(Dataset excerpts)
Start of Block
Nitrious oxide transport via diffusion (extracellular to periplasm) | Nitrous oxide [extracellular space] <-> Nitrous oxide [periplasm] | several | - | phoE [EcE24377A_0273] or ompF [EcE24377A_1029] or ompN [EcE24377A_1560] or ompC [EcE24377A_2514] | -
L-isoleucine transport via diffusion (extracellular to periplasm) | L-Isoleucine [extracellular space] <-> L-Isoleucine [periplasm] | several | - | phoE [EcE24377A_0273] or ompF [EcE24377A_1029] or ompN [EcE24377A_1560] or ompC [EcE24377A_2514] | -
Nicotinic acid transport via diffusion (extracellular to periplasm) | Nicotinate [extracellular space] <-> Nicotinate [periplasm] | several | - | phoE [EcE24377A_0273] or ompF [EcE24377A_1029] or ompN [EcE24377A_1560] or ompC [EcE24377A_2514] | -
S-methyl-L-methionine transport via diffusion (extracellular to periplasm) | S-Methyl-L-methionine [extracellular space] <-> S-Methyl-L-methionine [periplasm] | several | - | phoE [EcE24377A_0273] or ompF [EcE24377A_1029] or ompN [EcE24377A_1560] or ompC [EcE24377A_2514] | -
Mannitol transport via diffusion (extracellular to periplasm) | D-Mannitol [extracellular space] <-> D-Mannitol [periplasm] | several | - | phoE [EcE24377A_0273] or ompF [EcE24377A_1029] or ompN [EcE24377A_1560] or ompC [EcE24377A_2514] | -
IMP transport via diffusion (extracellular to periplasm) | IMP [extracellular space] <-> IMP [periplasm] | several | - | phoE [EcE24377A_0273] or ompF [EcE24377A_1029] or ompN [EcE24377A_1560] or ompC [EcE24377A_2514] | -
Indole transport via diffusion (extracellular to periplasm) | Indole [extracellular space] <-> Indole [periplasm] | several | - | phoE [EcE24377A_0273] or ompF [EcE24377A_1029] or ompN [EcE24377A_1560] or ompC [EcE24377A_2514] | -
Sodium transport via diffusion (extracellular to periplasm) | Sodium [extracellular space] <-> Sodium [periplasm] | several | - | phoE [EcE24377A_0273] or ompF [EcE24377A_1029] or ompN [EcE24377A_1560] or ompC [EcE24377A_2514] | -
Inositol transport via diffusion (extracellular to periplasm) | Myo-Inositol [extracellular space] <-> Myo-Inositol [periplasm] | several | - | phoE [EcE24377A_0273] or ompF [EcE24377A_1029] or ompN [EcE24377A_1560] or ompC [EcE24377A_2514] | -
Nitric oxide transport via diffusion (extracellular to periplasm) | Nitric oxide [extracellular space] <-> Nitric oxide [periplasm] | several | - | phoE [EcE24377A_0273] or ompF [EcE24377A_1029] or ompN [EcE24377A_1560] or ompC [EcE24377A_2514] | -
Ammonia transport via diffusion (extracellular to periplasm) | Ammonium [extracellular space] <-> Ammonium [periplasm] | several | - | phoE [EcE24377A_0273] or ompF [EcE24377A_1029] or ompN [EcE24377A_1560] or ompC [EcE24377A_2514] | -
Nickel transport via diffusion (extracellular to periplasm) | Nickel [extracellular space] <-> Nickel [periplasm] | several | - | phoE [EcE24377A_0273] or ompF [EcE24377A_1029] or ompN [EcE24377A_1560] or ompC [EcE24377A_2514] | -
NMN transport via diffusion (extracellular to periplasm) | NMN [extracellular space] <-> NMN [periplasm] | several | - | phoE [EcE24377A_0273] or ompF [EcE24377A_1029] or ompN [EcE24377A_1560] or ompC [EcE24377A_2514] | -
BIO1 Scer pimeloyl-CoA synthetase involved in biotin biosynthesis
Organism: Saccharomyces cerevisiae S288C
Type: Gene Ontology causal activity model
Gene products: BIO1

Activities:
1. 6-carboxyhexanoate-CoA ligase activity, enabled by BIO1 [sequence similarity: PMID 18073433]
   occurs in: cellular_component [GO_REF:0000015]
   part of: biotin biosynthetic process [PMID 18073433]
LCP1: innate immunity interactions
Curated in InnateDB. Organism: Homo sapiens.

LCP1 physically associates with CSF2RA (physical association). anti bait coimmunoprecipitation, eosinophil, PMID 21525390
LCP1 physically associates with CSF2RB (physical association). anti bait coimmunoprecipitation, eosinophil, PMID 21525390
LCP1 physically associates with PRKCB (physical association). anti bait coimmunoprecipitation, eosinophil, PMID 21525390
LCP1, PRKCB, CSF2RA, CSF2RB, PXN and CFL1 physically associate (physical association). anti bait coimmunoprecipitation, eosinophil, PMID 21525390
Organism: Homo sapiens

Receptors in cell-cell communication lists:
- NMUR1 (Neuromedin-U receptor 1): listed by Baccin 2019 (via LIANA), CellChatDB (via LIANA), CellChatDB v2, CellPhoneDB (via LIANA), CellPhoneDB v5, CellTalkDB, Cellinker (via LIANA), ConnectomeDB2025, Guide to Pharmacology (via LIANA), LIANA consensus, LRdb, NicheNet v1, NicheNet v2, OmniPath ligrecextra, Pavlicev 2017, Ramilowski 2015, connectomeDB2020, iTALK; NMU signalling; secreted signaling; Signaling by Neuromedin; ligand-receptor; secreted ligand; literature supported; stimulation; PMID 29288685, 15635449, 35440625
- NMUR2 (Neuromedin-U receptor 2): listed by Baccin 2019 (via LIANA), CellChatDB (via LIANA), CellChatDB v2, CellPhoneDB (via LIANA), CellPhoneDB v5, CellTalkDB, Cellinker (via LIANA), ConnectomeDB2025, Guide to Pharmacology (via LIANA), LIANA consensus, LRdb, NicheNet v1, NicheNet v2, OmniPath ligrecextra, Pavlicev 2017, Ramilowski 2015, connectomeDB2020, iTALK; NMU signalling; secreted signaling; Signaling by Neuromedin; ligand-receptor; secreted ligand; literature supported; stimulation; PMID 29288685, 15635449, 35440625
- MTNR1A (Melatonin receptor type 1A): listed by CellTalkDB, LIANA consensus, LRdb, NicheNet v1, NicheNet v2, OmniPath ligrecextra; predicted; PMID 32196115
- ADRA2A (Alpha-2A adrenergic receptor): listed by CellTalkDB, LIANA consensus, LRdb, NicheNet v2, OmniPath ligrecextra; PMID 32196115
- GRM7 (Metabotropic glutamate receptor 7): listed by CellTalkDB, LIANA consensus, LRdb, NicheNet v2, OmniPath ligrecextra; PMID 32196115
- ACKR3 (Atypical chemokine receptor 3): listed by NicheNet v1; predicted
- AGTR1 (Type-1 angiotensin II receptor): listed by NicheNet v1; predicted
- AGTR2 (Type-2 angiotensin II receptor): listed by NicheNet v1; predicted
- APLNR (Apelin receptor): listed by NicheNet v1; predicted
- AVPR1A (Vasopressin V1a receptor): listed by NicheNet v1; predicted
- AVPR1B (Vasopressin V1b receptor): listed by NicheNet v1; predicted
- BDKRB1 (B1 bradykinin receptor): listed by NicheNet v1; predicted
- BDKRB2 (B2 bradykinin receptor): listed by NicheNet v1; predicted
- C3AR1 (C3a anaphylatoxin chemotactic receptor): listed by NicheNet v1; predicted
- C5AR1 (C5a anaphylatoxin chemotactic receptor 1): listed by NicheNet v1; predicted
- CCKAR (Cholecystokinin receptor type A): listed by NicheNet v1; predicted
- CCKBR (Gastrin/cholecystokinin type B receptor): listed by NicheNet v1; predicted
- CCR1 (C-C chemokine receptor type 1): listed by NicheNet v1; predicted
- CCR10 (C-C chemokine receptor type 10): listed by NicheNet v1; predicted
- CCR2 (C-C chemokine receptor type 2): listed by NicheNet v1; predicted
- CCR3 (C-C chemokine receptor type 3): listed by NicheNet v1; predicted
- CCR4 (C-C chemokine receptor type 4): listed by NicheNet v1; predicted
- CCR5 (C-C chemokine receptor type 5): listed by NicheNet v1; predicted
- CCR6 (C-C chemokine receptor type 6): listed by NicheNet v1; predicted
- CCR7 (C-C chemokine receptor type 7): listed by NicheNet v1; predicted
- CCR8 (C-C chemokine receptor type 8): listed by NicheNet v1; predicted
- CCR9 (C-C chemokine receptor type 9): listed by NicheNet v1; predicted
- CXCR1 (C-X-C chemokine receptor type 1): listed by NicheNet v1; predicted
- CXCR2 (C-X-C chemokine receptor type 2): listed by NicheNet v1; predicted
- CXCR3 (C-X-C chemokine receptor type 3): listed by NicheNet v1; predicted
- CXCR4 (C-X-C chemokine receptor type 4): listed by NicheNet v1; predicted
- CXCR5 (C-X-C chemokine receptor type 5): listed by NicheNet v1; predicted
- CXCR6 (C-X-C chemokine receptor type 6): listed by NicheNet v1; predicted
- EDNRA (Endothelin-1 receptor): listed by NicheNet v1; predicted
- EDNRB (Endothelin receptor type B): listed by NicheNet v1; predicted
- F2R (Proteinase-activated receptor 1): listed by NicheNet v1; predicted
- F2RL1 (Proteinase-activated receptor 2): listed by NicheNet v1; predicted
- F2RL2 (Proteinase-activated receptor 3): listed by NicheNet v1; predicted
- F2RL3 (Proteinase-activated receptor 4): listed by NicheNet v1; predicted
- FPR1 (N-formyl peptide receptor 1): listed by NicheNet v1; predicted
- FPR2 (N-formyl peptide receptor 2): listed by NicheNet v1; predicted
- GALR1 (Galanin receptor type 1): listed by NicheNet v1; predicted
- GALR2 (Galanin receptor type 2): listed by NicheNet v1; predicted
- GALR3 (Galanin receptor type 3): listed by NicheNet v1; predicted
- GCGR (Glucagon receptor): listed by NicheNet v1; predicted
- GHSR (Growth hormone secretagogue receptor type 1): listed by NicheNet v1; predicted
- GNRHR (Gonadotropin-releasing hormone receptor): listed by NicheNet v1; predicted
- GRM4 (Metabotropic glutamate receptor 4): listed by NicheNet v1; predicted
- GRPR (Gastrin-releasing peptide receptor): listed by NicheNet v1; predicted
- HCRTR1 (Orexin/Hypocretin receptor type 1): listed by NicheNet v1; predicted
- HCRTR2 (Orexin receptor type 2): listed by NicheNet v1; predicted
- HRH1 (Histamine H1 receptor): listed by NicheNet v1; predicted
- HRH3 (Histamine H3 receptor): listed by NicheNet v1; predicted
- HRH4 (Histamine H4 receptor): listed by NicheNet v1; predicted
- HTR1A (5-hydroxytryptamine receptor 1A): listed by NicheNet v1; predicted
- HTR1B (5-hydroxytryptamine receptor 1B): listed by NicheNet v1; predicted
- HTR1D (5-hydroxytryptamine receptor 1D): listed by NicheNet v1; predicted
- HTR1F (5-hydroxytryptamine receptor 1F): listed by NicheNet v1; predicted
- HTR2A (5-hydroxytryptamine receptor 2A): listed by NicheNet v1; predicted
- HTR2B (5-hydroxytryptamine receptor 2B): listed by NicheNet v1; predicted
- HTR2C (5-hydroxytryptamine receptor 2C): listed by NicheNet v1; predicted
- HTR5A (5-hydroxytryptamine receptor 5A): listed by NicheNet v1; predicted
- KISS1R (KiSS-1 receptor): listed by NicheNet v1; predicted
- LPAR1 (Lysophosphatidic acid receptor 1): listed by NicheNet v1; predicted
- LPAR2 (Lysophosphatidic acid receptor 2): listed by NicheNet v1; predicted
- LPAR4 (Lysophosphatidic acid receptor 4): listed by NicheNet v1; predicted
- MCHR1 (Melanin-concentrating hormone receptor 1): listed by NicheNet v1; predicted
- MTNR1B (Melatonin receptor type 1B): listed by NicheNet v1; predicted
- NMBR (Neuromedin-B receptor): listed by NicheNet v1; predicted
- NPBWR1 (Neuropeptides B/W receptor type 1): listed by NicheNet v1; predicted
- NPFFR1 (Neuropeptide FF receptor 1): listed by NicheNet v1; predicted
- NPFFR2 (Neuropeptide FF receptor 2): listed by NicheNet v1; predicted
- NPSR1 (Neuropeptide S receptor): listed by NicheNet v1; predicted
- NPY1R (Neuropeptide Y receptor type 1): listed by NicheNet v1; predicted
- NPY2R (Neuropeptide Y receptor type 2): listed by NicheNet v1; predicted
- NPY4R (Neuropeptide Y receptor type 4): listed by NicheNet v1; predicted
- NPY5R (Neuropeptide Y receptor type 5): listed by NicheNet v1; predicted
- NTSR1 (Neurotensin receptor type 1): listed by NicheNet v1; predicted
- NTSR2 (Neurotensin receptor type 2): listed by NicheNet v1; predicted
- OPRD1 (Delta-type opioid receptor): listed by NicheNet v1; predicted
- OPRK1 (Kappa-type opioid receptor): listed by NicheNet v1; predicted
- OPRL1 (Nociceptin receptor): listed by NicheNet v1; predicted
- OPRM1 (Mu-type opioid receptor): listed by NicheNet v1; predicted
- OXTR (Oxytocin receptor): listed by NicheNet v1; predicted
- P2RY14 (P2Y purinoceptor 14): listed by NicheNet v1; predicted
- PROKR1 (Prokineticin receptor 1): listed by NicheNet v1; predicted
- PROKR2 (Prokineticin receptor 2): listed by NicheNet v1; predicted
- PTGDR2 (Prostaglandin D2 receptor 2): listed by NicheNet v1; predicted
- QRFPR (Pyroglutamylated RF-amide peptide receptor): listed by NicheNet v1; predicted
- RXFP3 (Relaxin-3 receptor 1): listed by NicheNet v1; predicted
- RXFP4 (Relaxin-3 receptor 2): listed by NicheNet v1; predicted
- SSTR1 (Somatostatin receptor type 1): listed by NicheNet v1; predicted
- SSTR2 (Somatostatin receptor type 2): listed by NicheNet v1; predicted
- SSTR3 (Somatostatin receptor type 3): listed by NicheNet v1; predicted
- SSTR4 (Somatostatin receptor type 4): listed by NicheNet v1; predicted
- SSTR5 (Somatostatin receptor type 5): listed by NicheNet v1; predicted
- TACR1 (Substance-P receptor): listed by NicheNet v1; predicted
- TACR2 (Substance-K receptor): listed by NicheNet v1; predicted
- TACR3 (Neuromedin-K receptor): listed by NicheNet v1; predicted
- TRHR (Thyrotropin-releasing hormone receptor): listed by NicheNet v1; predicted
- UTS2R (Urotensin-2 receptor): listed by NicheNet v1; predicted
- XCR1 (Chemokine XC receptor 1): listed by NicheNet v1; predicted

Ligand: NMS
Protein name: Neuromedin-S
End of Block
Task to complete >> Reproduce exactly the lines from the beginning of the entries above up to and including the line that contains "Indole transport via".

Task result >>
Nitrious oxide transport via diffusion (extracellular to periplasm) | Nitrous oxide [extracellular space] <-> Nitrous oxide [periplasm] | several | - | phoE [EcE24377A_0273] or ompF [EcE24377A_1029] or ompN [EcE24377A_1560] or ompC [EcE24377A_2514] | -
L-isoleucine transport via diffusion (extracellular to periplasm) | L-Isoleucine [extracellular space] <-> L-Isoleucine [periplasm] | several | - | phoE [EcE24377A_0273] or ompF [EcE24377A_1029] or ompN [EcE24377A_1560] or ompC [EcE24377A_2514] | -
Nicotinic acid transport via diffusion (extracellular to periplasm) | Nicotinate [extracellular space] <-> Nicotinate [periplasm] | several | - | phoE [EcE24377A_0273] or ompF [EcE24377A_1029] or ompN [EcE24377A_1560] or ompC [EcE24377A_2514] | -
S-methyl-L-methionine transport via diffusion (extracellular to periplasm) | S-Methyl-L-methionine [extracellular space] <-> S-Methyl-L-methionine [periplasm] | several | - | phoE [EcE24377A_0273] or ompF [EcE24377A_1029] or ompN [EcE24377A_1560] or ompC [EcE24377A_2514] | -
Mannitol transport via diffusion (extracellular to periplasm) | D-Mannitol [extracellular space] <-> D-Mannitol [periplasm] | several | - | phoE [EcE24377A_0273] or ompF [EcE24377A_1029] or ompN [EcE24377A_1560] or ompC [EcE24377A_2514] | -
IMP transport via diffusion (extracellular to periplasm) | IMP [extracellular space] <-> IMP [periplasm] | several | - | phoE [EcE24377A_0273] or ompF [EcE24377A_1029] or ompN [EcE24377A_1560] or ompC [EcE24377A_2514] | -
Indole transport via diffusion (extracellular to periplasm) | Indole [extracellular space] <-> Indole [periplasm] | several | - | phoE [EcE24377A_0273] or ompF [EcE24377A_1029] or ompN [EcE24377A_1560] or ompC [EcE24377A_2514] | -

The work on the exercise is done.